Following standard notational conventions, an element in the reference configuration of a micropolar medium is characterized by six parameters: the coordinates $X^{I}$ $(I = 1, 2, 3)$ of a point in the macromedium and the three referential rigid directors $D_{α}$ $(α = 1, 2, 3)$ attached to it. A motion of the micropolar medium is therefore described by six smooth functions, $κ^{i}$ and $ω^{i}$ , defined as follows:

\begin{matrix} x^{i} = κ^{i} (X^{1}, X^{2}, X^{3}, t), ω^{i} = ω^{i} (X^{1}, X^{2}, X^{3}, t), i = 1, 2, 3 \end{matrix}

(1)

where $κ^{i}$ represents the coordinates of a material point in the current configuration, and $ω^{i}$ is the rotation vector. The matrix representation of this vector, denoted by the hat operator $\hat{ω}$ , can be expressed as

\begin{matrix} \hat{ω} = (\begin{matrix} 0 & - ω^{3} & ω^{2} \\ ω^{3} & 0 & - ω^{1} \\ - ω^{2} & ω^{1} & 0 \end{matrix}), \end{matrix}

(2)

which belongs to the Lie algebra $s o (3)$ ¹. To obtain the corresponding field of orthogonal transformations $R \in SO (3)$ , the exponential map is used, such that

\begin{matrix} R = \exp (\hat{ω}) = I_{3 \times 3} + \frac{\sin (| ω |)}{| ω |} \hat{ω} + \frac{1 - \cos (| ω |)}{| ω |^{2}} {\hat{ω}}^{2} . \end{matrix}

(3)

Then, it can be written as

\begin{matrix} d_{α}^{i} = R_{I}^{i} (X^{1}, X^{2}, X^{3}, t) D_{α}^{I} α, i, I = 1, 2, 3 \end{matrix}

(4)

where $d_{α}$ are the current directors and the summation convention is enforced. If $E_{I}$ and $e_{i}$ denote the referential and spatial covariant coordinate bases, respectively, then the functions $R_{I}^{i}$ represent the components of the two-point tensor R as

\begin{matrix} R = R_{I}^{i} e_{i} \otimes E^{I} . \end{matrix}

(5)

The linear operator R represents the affine deformation associated with the directors attached to a macromedium point $X = (X^{1}, X^{2}, X^{3})$ . In a micropolar medium, the deformation gradient, i.e., the derivative of the micropolar deformation, is inherently more complex than in a classical continuum. In a coordinate chart, the deformation gradient comprises the deformation itself, represented by κ and R, together with their gradients, $\nabla κ$ and $\nabla R$ . In other words, at each point X, the deformation gradient is characterized by the set ${κ, R, F, \nabla R}$ , where $F = \nabla κ$ corresponds to the conventional deformation gradient of the macromedium.

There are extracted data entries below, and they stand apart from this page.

One subsystem of SRR9275018.asm1 (Gibbons-Lab/2021_microbiome_course_data), a genome-scale metabolic model of an organism or community that the file does not name: 17 reactions and 10 genes.
The model file names no subsystems; reactions are grouped by the subsystem or pathway that their identifiers have in BiGG, VMH, KEGG or MetaCyc.

- Acetyl-CoA + H2O + 2,3,4,5-Tetrahydrodipicolinate <-> N Acetyl L 2 amino 6 oxopimelate + Coenzyme A in the cytosol. Tetrahydrodipicolinate acetyltransferase (EC 2.3.1.-, 2.3.1.89), no gene assigned. Rhea 13085, 13086; KEGG R04364; MetaNetX MNXR95864.
- N Acetyl L 2 amino 6 oxopimelate + L-Glutamate -> N6 Acetyl LL 2 6 diaminopimelate + 2-Oxoglutarate in the cytosol. Acetyl L L diaminopimelate aminotransferase, encoded by k141_2_218. MetaNetX MNXR95903.
- N6 Acetyl LL 2 6 diaminopimelate + H2O <-> LL-2,6-Diaminoheptanedioate + Acetate in the cytosol. N6 acetyl LL 2 6 diaminoheptanedioate amidohydrolase, no gene assigned. MetaNetX MNXR95477.
- (R)-2,3-Dihydroxy-3-methylpentanoate -> R 2 Oxo 3 methylpentanoate + H2O in the cytosol. Dihydroxy acid dehydratase  2 3 dihydroxy 3 methylpentanoate, encoded by k141_19_8. MetaNetX MNXR97360.
- H2O + L-Isoleucine + Nicotinamide adenine dinucleotide <-> R 2 Oxo 3 methylpentanoate + H+ + Nicotinamide adenine dinucleotide - reduced + Ammonium in the cytosol. Isoleucine dehydrogenase (EC 1.4.1.20, 1.4.1.9), no gene assigned. MetaNetX MNXR100816.
- L-Glutamine + 5-[(5-phospho-1-deoxyribulos-1-ylamino)methylideneamino]-1-(5-phosphoribosyl)imidazole-4-carboxamide -> 5-Amino-1-(5-Phospho-D-ribosyl)imidazole-4-carboxamide + D-erythro-1-(Imidazol-4-yl)glycerol 3-phosphate + L-Glutamate + H+ in the cytosol. Imidazole glycerol 3 phosphate synthase (EC 2.4.2.-, 4.1.3.-), encoded by k141_41_51 or (k141_18_154 and k141_41_51). Rhea 24793, 24794; KEGG R04558; MetaNetX MNXR100811.
- D-erythro-1-(Imidazol-4-yl)glycerol 3-phosphate -> H2O + 3-(Imidazol-4-yl)-2-oxopropyl phosphate in the cytosol. Imidazoleglycerol phosphate dehydratase (EC 4.2.1.19), encoded by k141_18_156. Rhea 11040, 11041; KEGG R03457; MetaNetX MNXR100813.
- N2-Acetyl-L-ornithine + L-Glutamate <-> N-Acetyl-L-glutamate + L Ornithine in the cytosol. Ornithine transacetylase (EC 2.3.1.35), encoded by k141_39_105. Rhea 15349, 15350; KEGG R02282; MetaNetX MNXR102221.
- Carbamoyl phosphate + L Ornithine <-> L-Citrulline + H+ + Phosphate in the cytosol. Ornithine carbamoyltransferase (EC 2.1.3.3), encoded by k141_39_102. Rhea 19513, 19514; KEGG R01398; MetaNetX MNXR102137.
- L Methionine S oxide + Reduced thioredoxin -> H2O + L-Methionine + Oxidized thioredoxin in the cytosol. L methionine S oxide reductase  trdrd (EC 1.8.4.13, 1.8.4.14), encoded by k141_2_157. KEGG R02025; MetaNetX MNXR101484.
- Hydrogen peroxide + L-Methionine -> H2O + L methionine R oxide in the cytosol. L methionine R oxide  H2O2, encoded by k141_2_157. MetaNetX MNXR101486.
- L methionine R oxide + Reduced thioredoxin -> H2O + L-Methionine + Oxidized thioredoxin in the cytosol. L methionine R oxide reductase  trdrd, encoded by k141_2_157. MetaNetX MNXR101485.
- H2O + 1-(5-Phosphoribosyl)-AMP -> 1-(5-Phosphoribosyl)-5-[(5-phosphoribosylamino)methylideneamino]imidazole-4-carboxamide in the cytosol. Phosphoribosyl AMP cyclohydrolase (EC 3.5.4.19), encoded by k141_41_52. Rhea 20049, 20050; KEGG R04037; MetaNetX MNXR103154.
- L-Cysteate + H+ -> CO2 + Taurine in the cytosol. Sulfinoalanine decarboxylase (EC 4.1.1.15, 4.1.1.29), no gene assigned. Rhea 25221, 25222; KEGG R01682; MetaNetX MNXR101032.
- Methanethiol + O-Succinyl-L-homoserine -> H+ + L-Methionine + Succinate in the cytosol. O succinylhomoserine lyase  methanethiol (EC 4.2.99.9), encoded by k141_2_20. MetaNetX MNXR104383.
- L-Cysteine + H2O -> Hydrogen sulfide + Ammonium + Pyruvate in the cytosol. Tryptophanase  L cysteine (EC 4.4.1.1, 4.4.1.28, 4.4.1.8), encoded by k141_2_20. Rhea 24931, 24932; KEGG R00782; MetaNetX MNXR96994.
- 2-keto-4-methylthiobutyrate + L-Aspartate -> L-Methionine + Oxaloacetate in the cytosol. 2 keto 4 methylthiobutyrate transamination, encoded by k141_2_218. MetaNetX MNXR105129.

Subsystem: Amino acids and related molecules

Accordingly, the energy density per unit volume of a micropolar medium can be expressed as

\begin{matrix} U (F, R, \nabla R; X), \end{matrix}

(6)

where ∇⁡ denotes the gradient operator with respect to the reference configuration. Assuming the strain energy to be Galilean-invariant, we can then write

\begin{matrix} U (F, R, \nabla R; X) = U (Q F, Q R, Q \nabla R; X), \end{matrix}

(7)

where $Q \in SO (3)$ is an arbitrary spatial rotation tensor. A necessary and sufficient condition for this is that [27]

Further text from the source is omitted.